University education usually needs both (the Growing Esteem strategy for the University of Melbourne establishes a place for each. Its new undergraduate degrees will emphasize “breadth and depth”, including requirements for interdisciplinary study, while professional and research degrees, geared solely to graduates, will serve for vocational outcomes).

Yet an alternative pair of “ideas” of the University might be suggested. In Newman’s era, there were two quite different aspects of the University. One was the experience of “going up” to Oxford or Cambridge, living as a member of a College and reading particular subjects. The other was examination and attainment of a degree, which not all students sought or were even eligible for. This measure of accomplishment assumed, but did not replace, the fundamental experience of being a part of the University and its life.

When Newman asked the question “What is a University”, he emphasized community rather than curriculum; the University is “the assemblage of strangers from all parts in one spot”. Australian Universities, however, have tended to assume the reverse, thinking of the University as defined by examinations more than experience, by curriculum more than community. Educational achievement, and University degrees in particular, are supposed to reflect the examination of knowledge or skill, but say little about the particular experience that might have led there. The degree itself has become a supposed guarantee of standards, a mechanism that promises the supposed parity resulting from widely (or even wildly) different experiences, rather than symbol of one held in common.

One reason for this separation of examination from experience in Australia has been geographical isolation. We have been particularly adept at finding ways to deliver information across great distances, long before the internet ushered “distance learning” or “flexible delivery” into the vocabularies of educators. The need to organize and recognize such forms of teaching and learning added to the distinction between experience and examination Australians inherited from the English tradition.

Another distinctive Australian factor is the unevenness of Collegiate or community life. Since the forms of common life that distinguished Colleges once seemed necessarily religious, they provided a means for the “sandstone” Universities to assert their essential secularity, while dealing with religion in a “co-curricular” fashion. The cost of this approach was the marginalization of community life and the emphasis on experience that Newman and the other great figures of nineteenth-century University theorizing, such as Alexander von Humboldt and Charles Eliot, took for granted.

For Australians, University education thus became the inculcation and examination of a body of knowledge, not the experience of being a community of learners. To an extent that would not so readily have been countenanced in the UK, the USA or Europe, University education in Australia came to be seen as focussed on the lecture hall alone and on the absorption of a canon of knowledge, rather than also on the dining hall and the exchange of views across disciplines and perspectives.
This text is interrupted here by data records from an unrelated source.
Lysine biosynthesis, DAP aminotransferase pathway, aspartate => lysine (module M00527, partly present):
1) L-Aspartate <=> 4-Phospho-L-aspartate. Reaction R00480 (CEQ48_16135, CEQ48_16995, CEQ48_07200, metL), as in step 1 of module M00018.
2) 4-Phospho-L-aspartate <=> L-Aspartate 4-semialdehyde. Reaction R02291 (CEQ48_08440, asd), as in step 2 of module M00018.
3) L-Aspartate 4-semialdehyde <=> (2S,4S)-4-Hydroxy-2,3,4,5-tetrahydrodipicolinate. L-Aspartate 4-semialdehyde + Pyruvate <=> (2S,4S)-4-Hydroxy-2,3,4,5-tetrahydrodipicolinate + H2O (R10147, EC 4.3.3.7). Catalysed by 4-hydroxy-tetrahydrodipicolinate synthase: CEQ48_08210.
4) (2S,4S)-4-Hydroxy-2,3,4,5-tetrahydrodipicolinate <=> 2,3,4,5-Tetrahydrodipicolinate. 2,3,4,5-Tetrahydrodipicolinate + NAD+ + H2O <=> (2S,4S)-4-Hydroxy-2,3,4,5-tetrahydrodipicolinate + NADH + H+ (R04198, EC 1.17.1.8). Catalysed by 4-hydroxy-tetrahydrodipicolinate reductase: CEQ48_07070. Alternatively: 2,3,4,5-Tetrahydrodipicolinate + NADP+ + H2O <=> (2S,4S)-4-Hydroxy-2,3,4,5-tetrahydrodipicolinate + NADPH + H+ (R04199, EC 1.17.1.8). Catalysed by 4-hydroxy-tetrahydrodipicolinate reductase: CEQ48_07070.
[Reaction sequence 16]
(1) Octanoyl-[acp] => [Lipoyl-carrier protein E2]-N6-octanoyl-L-lysine. Reaction R12427. No gene of this genome is placed on this step.
(2) [Lipoyl-carrier protein E2]-N6-octanoyl-L-lysine => Enzyme N6-(dihydrolipoyl)lysine. [Lipoyl-carrier protein E2]-N6-octanoyl-L-lysine + [Fe-S] cluster scaffold protein carrying a [4Fe-4S]2+ cluster + 2 S-Adenosyl-L-methionine + 2 Reduced [2Fe-2S] ferredoxin + 8 H+ <=> Enzyme N6-(dihydrolipoyl)lysine + [Fe-S] cluster scaffold protein + 2 Hydrogen sulfide + 4 Fe2+ + 2 L-Methionine + 2 5'-Deoxyadenosine + 2 Oxidized [2Fe-2S] ferredoxin (R12423, EC 2.8.1.8). Catalysed by lipoyl synthase: lipA (CVO_04230).
(3) From the substrate of step 1: Octanoyl-[acp] => [Glycine cleavage system H]-N6-octanoyl-L-lysine. Octanoyl-[acp] + Glycine cleavage system H <=> [Glycine cleavage system H]-N6-octanoyl-L-lysine + Acyl-carrier protein (R12428, EC 2.3.1.181). Catalysed by lipoyl(octanoyl) transferase: CVO_04225.
(4) [Glycine cleavage system H]-N6-octanoyl-L-lysine => Dihydrolipoylprotein. [Glycine cleavage system H]-N6-octanoyl-L-lysine + [Fe-S] cluster scaffold protein carrying a [4Fe-4S]2+ cluster + 2 S-Adenosyl-L-methionine + 2 Reduced [2Fe-2S] ferredoxin + 8 H+ <=> Dihydrolipoylprotein + [Fe-S] cluster scaffold protein + 2 Hydrogen sulfide + 4 Fe2+ + 2 L-Methionine + 2 5'-Deoxyadenosine + 2 Oxidized [2Fe-2S] ferredoxin (R12424, EC 2.8.1.8). Catalysed by lipoyl synthase: lipA.

[Reaction sequence 17]
(1) Glycine + NAD+ => ADP-5-ethyl-4-methylthiazole-2-carboxylate. Reaction R12026. No gene of this genome is placed on this step.
(2) ADP-5-ethyl-4-methylthiazole-2-carboxylate => 2-(2-Carboxy-4-methylthiazol-5-yl)ethyl phosphate. Reaction R10711. No gene of this genome is placed on this step.
(3) New starting compound: Aminoimidazole ribotide => 4-Amino-2-methyl-5-(phosphooxymethyl)pyrimidine. Aminoimidazole ribotide + S-Adenosyl-L-methionine <=> 4-Amino-2-methyl-5-(phosphooxymethyl)pyrimidine + 5'-Deoxyadenosine + L-Methionine + Formate + CO (R03472, EC 4.1.99.17). Catalysed by phosphomethylpyrimidine synthase: thiC (CVO_02610).
(4) 4-Amino-2-methyl-5-(phosphooxymethyl)pyrimidine => 4-Amino-5-hydroxymethyl-2-methylpyrimidine diphosphate. Reaction R04509. No gene of this genome is placed on this step.
(5) 4-Amino-5-hydroxymethyl-2-methylpyrimidine diphosphate + 2-(2-Carboxy-4-methylthiazol-5-yl)ethyl phosphate => Thiamin monophosphate. 4-Amino-5-hydroxymethyl-2-methylpyrimidine diphosphate + 2-(2-Carboxy-4-methylthiazol-5-yl)ethyl phosphate <=> Thiamin monophosphate + Diphosphate + CO2 (R10712, EC 2.5.1.3). Catalysed by thiamine-phosphate pyrophosphorylase: CVO_03780, CVO_04975.
(6) Thiamin monophosphate => Thiamin diphosphate. ATP + Thiamin monophosphate <=> ADP + Thiamin diphosphate (R00617, EC 2.7.4.16). Catalysed by thiamine-monophosphate kinase: CVO_04025.

[Further reactions]
  Sirohydrochlorin => Cobalt-sirohydrochlorin. Sirohydrochlorin + Cobalt ion <=> Cobalt-sirohydrochlorin + 2 H+ (R05807, EC 4.99.1.3). Catalysed by sirohydrochlorin cobaltochelatase: CVO_01110.
  Isochorismate => 2-Succinyl-5-enolpyruvyl-6-hydroxy-3-cyclohexene-1-carboxylate. Isochorismate + 2-Oxoglutarate <=> 2-Succinyl-5-enolpyruvyl-6-hydroxy-3-cyclohexene-1-carboxylate + CO2 (R08165, EC 2.2.1.9). Catalysed by 2-succinyl-5-enolpyruvyl-6-hydroxy-3-cyclohexene-1-carboxylate synthase: CVO_08520.
  1-Deoxy-D-xylulose 5-phosphate + Iminoglycine + Thiocarboxy-[sulfur-carrier protein] => 2-[(2R,5Z)-2-Carboxy-4-methylthiazol-5(2H)-ylidene]ethyl phosphate. 1-Deoxy-D-xylulose 5-phosphate + Iminoglycine + Thiocarboxy-[sulfur-carrier protein] <=> 2-[(2R,5Z)-2-Carboxy-4-methylthiazol-5(2H)-ylidene]ethyl phosphate + Sulfur-carrier protein + 2 H2O (R10247, EC 2.8.1.10). Catalysed by thiazole synthase: CVO_08675.
  Demethylmenaquinol => Menaquinol. Demethylmenaquinol + S-Adenosyl-L-methionine <=> Menaquinol + S-Adenosyl-L-homocysteine (R09736, EC 2.1.1.163). Catalysed by demethylmenaquinone methyltransferase / 2-methoxy-6-polyprenyl-1,4-benzoquinol methylase: ubiE (CVO_06500).
  4-Hydroxybenzoate + all-trans-Polyprenyl diphosphate => 4-Hydroxy-3-polyprenylbenzoate. all-trans-Polyprenyl diphosphate + 4-Hydroxybenzoate <=> 4-Hydroxy-3-polyprenylbenzoate + Diphosphate (R05000, EC 2.5.1.39). Catalysed by 4-hydroxybenzoate polyprenyltransferase: CVO_01255.
  4-Hydroxy-3-polyprenylbenzoate => 2-Polyprenylphenol. 2-Polyprenylphenol + CO2 <=> 4-Hydroxy-3-polyprenylbenzoate (R04985, EC 4.1.1.98). Catalysed by 4-hydroxy-3-polyprenylbenzoate decarboxylase: CVO_05685; flavin prenyltransferase: CVO_04740.
  2-Methoxy-6-all-trans-polyprenyl-1,4-benzoquinol => 5-Methoxy-2-methyl-3-(all-trans-polyprenyl)benzene-1,4-diol. S-Adenosyl-L-methionine + 2-Methoxy-6-all-trans-polyprenyl-1,4-benzoquinol <=> S-Adenosyl-L-homocysteine + 5-Methoxy-2-methyl-3-(all-trans-polyprenyl)benzene-1,4-diol (R09737, EC 2.1.1.201). Catalysed by demethylmenaquinone methyltransferase / 2-methoxy-6-polyprenyl-1,4-benzoquinol methylase: ubiE.
  Coproporphyrin III => Fe-coproporphyrin III. Fe-coproporphyrin III + 2 H+ <=> Coproporphyrin III + Fe2+ (R11329, EC 4.99.1.9). Catalysed by protoporphyrin/coproporphyrin ferrochelatase: CVO_05460.
  7,8-Dihydroneopterin => 6-(Hydroxymethyl)-7,8-dihydropterin. 7,8-Dihydroneopterin <=> Glycolaldehyde + 6-(Hydroxymethyl)-7,8-dihydropterin (R03504, EC 4.1.2.25). Catalysed by 7,8-dihydroneopterin aldolase/epimerase/oxygenase: CVO_06570.
  6-(Hydroxymethyl)-7,8-dihydropterin => Dihydropteroate. 6-(Hydroxymethyl)-7,8-dihydropterin + 4-Aminobenzoate <=> Dihydropteroate + H2O (R03066, EC 2.5.1.15). Catalysed by dihydropteroate synthase: folP (CVO_01935).
  6-Hydroxymethyl-7,8-dihydropterin diphosphate => Dihydropteroate. 6-Hydroxymethyl-7,8-dihydropterin diphosphate + 4-Aminobenzoate <=> Diphosphate + Dihydropteroate (R03067, EC 2.5.1.15). Catalysed by dihydropteroate synthase: folP.
  Dihydropteroate => Dihydrofolate. ATP + Dihydropteroate + L-Glutamate <=> ADP + Orthophosphate + Dihydrofolate (R02237, EC 6.3.2.12, 6.3.2.17). Catalysed by dihydrofolate synthase / folylpolyglutamate synthase: CVO_02170.
  D-Glucose 1-phosphate => UDP-glucose. UTP + D-Glucose 1-phosphate <=> Diphosphate + UDP-glucose (R00289, EC 2.7.7.9). Catalysed by UTP--glucose-1-phosphate uridylyltransferase: galU (CVO_02650).
  UDP-glucose => UDP-glucuronate. UDP-glucose + H2O + 2 NAD+ <=> UDP-glucuronate + 2 NADH + 2 H+ (R00286, EC 1.1.1.22). Catalysed by UDPglucose 6-dehydrogenase: CVO_08605.
  6-Amino-6-deoxyfutalosine => Futalosine. 6-Amino-6-deoxyfutalosine + H2O <=> Futalosine + Ammonia (R10695, EC 3.5.4.40). Catalysed by aminodeoxyfutalosine deaminase: CVO_06475.
  8-Amino-7-(carboxyamino)nonanoate => Dethiobiotin. 8-Amino-7-(carboxyamino)nonanoate + ATP <=> Dethiobiotin + ADP + Orthophosphate (R12934, EC 6.3.3.3). Catalysed by dethiobiotin synthetase: bioD.
  Siroheme => 12,18-Didecarboxysiroheme. Siroheme <=> 12,18-Didecarboxysiroheme + 2 CO2 (R12000, EC 4.1.1.111). Catalysed by siroheme decarboxylase: CVO_00335.
  Chorismate => 4-Amino-4-deoxychorismate. Chorismate + L-Glutamine <=> 4-Amino-4-deoxychorismate + L-Glutamate (R01716, EC 2.6.1.85). Catalysed by para-aminobenzoate synthetase component I: CVO_07445.
  4-Amino-4-deoxychorismate => 4-Aminobenzoate. 4-Amino-4-deoxychorismate <=> 4-Aminobenzoate + Pyruvate (R05553, EC 4.1.3.38). Catalysed by 4-amino-4-deoxychorismate lyase: CVO_07595.
  GTP => 7,8-Dihydroneopterin 3'-triphosphate. GTP + H2O <=> 7,8-Dihydroneopterin 3'-triphosphate + Formate (R00424, EC 3.5.4.16). Catalysed by GTP cyclohydrolase IA: folE (CVO_09615); GTP cyclohydrolase I: CVO_07550.
  7,8-Dihydroneopterin 3'-triphosphate => 6-Pyruvoyltetrahydropterin. 7,8-Dihydroneopterin 3'-triphosphate <=> 6-Pyruvoyltetrahydropterin + Triphosphate (R04286, EC 4.2.3.12). Catalysed by 6-pyruvoyltetrahydropterin/6-carboxytetrahydropterin synthase: CVO_00735.
  4-Methyl-5-(2-phosphooxyethyl)thiazole + 4-Amino-5-hydroxymethyl-2-methylpyrimidine diphosphate => Thiamin monophosphate. 4-Amino-5-hydroxymethyl-2-methylpyrimidine diphosphate + 4-Methyl-5-(2-phosphooxyethyl)thiazole <=> Diphosphate + Thiamin monophosphate (R03223, EC 2.5.1.3). Catalysed by thiamine-phosphate pyrophosphorylase: CVO_03780, CVO_04975.
  NAD+ => NADP+. ATP + NAD+ <=> ADP + NADP+ (R00104, EC 2.7.1.23). Catalysed by NAD+ kinase: CVO_04410.
  Tetrahydrofolate <=> THF-L-glutamate. ATP + Tetrahydrofolate + L-Glutamate <=> ADP + Orthophosphate + THF-L-glutamate (R00942, EC 6.3.2.17). Catalysed by dihydrofolate synthase / folylpolyglutamate synthase: CVO_02170.
  UDP-glucuronate <=> UDP-D-galacturonate (R01385, EC 5.1.3.6). Catalysed by UDP-glucuronate 4-epimerase: CVO_08595.
  Enzyme N6-(dihydrolipoyl)lysine <=> Enzyme N6-(lipoyl)lysine. Enzyme N6-(dihydrolipoyl)lysine + NAD+ <=> Enzyme N6-(lipoyl)lysine + NADH + H+ (R07618, EC 1.8.1.4). Catalysed by dihydrolipoyl dehydrogenase: lpdA (CVO_04235).
  L-Methionine => S-Adenosyl-L-methionine. Orthophosphate + Diphosphate + S-Adenosyl-L-methionine <=> ATP + L-Methionine + H2O (R00177, EC 2.5.1.6). Catalysed by S-adenosylmethionine synthetase: CVO_01450, CVO_02630.
  L-Cysteine => [Enzyme]-S-sulfanylcysteine. [Enzyme]-cysteine + L-Cysteine <=> [Enzyme]-S-sulfanylcysteine + L-Alanine (R07460, EC 2.8.1.7). Catalysed by cysteine desulfurase: nifS (CVO_00175).
  THF-polyglutamate <=> THF-polyglutamate. ATP + THF-polyglutamate(n) + L-Glutamate <=> ADP + Orthophosphate + THF-polyglutamate(n+1) (R04241, EC 6.3.2.17). Catalysed by dihydrofolate synthase / folylpolyglutamate synthase: CVO_02170.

Recent developments in Australian Higher Education have underlined the problem. I myself went through undergraduate education, about twenty-five years ago, without the benefit of a Collegiate experience. I did have access to community life through an active Student Guild, and I was also in the Honours program of a relatively small department where students knew one another, and the most senior academics as well. Now, increases in class sizes on the one hand, and the gratuitous VSU agenda on the other, have threatened the broader forms of community life as well as the narrower academic collegiality necessary to the formation of would-be scholars.

American poet and teacher John Ciardi said that “a University is what a College becomes when the faculty loses interest in the students”. In the American context these words have a slightly different meaning, but there is a message for us here too. A University that does not understand what educational community provides has lost more than just an interest in students. Colleges may yet be part of the answer.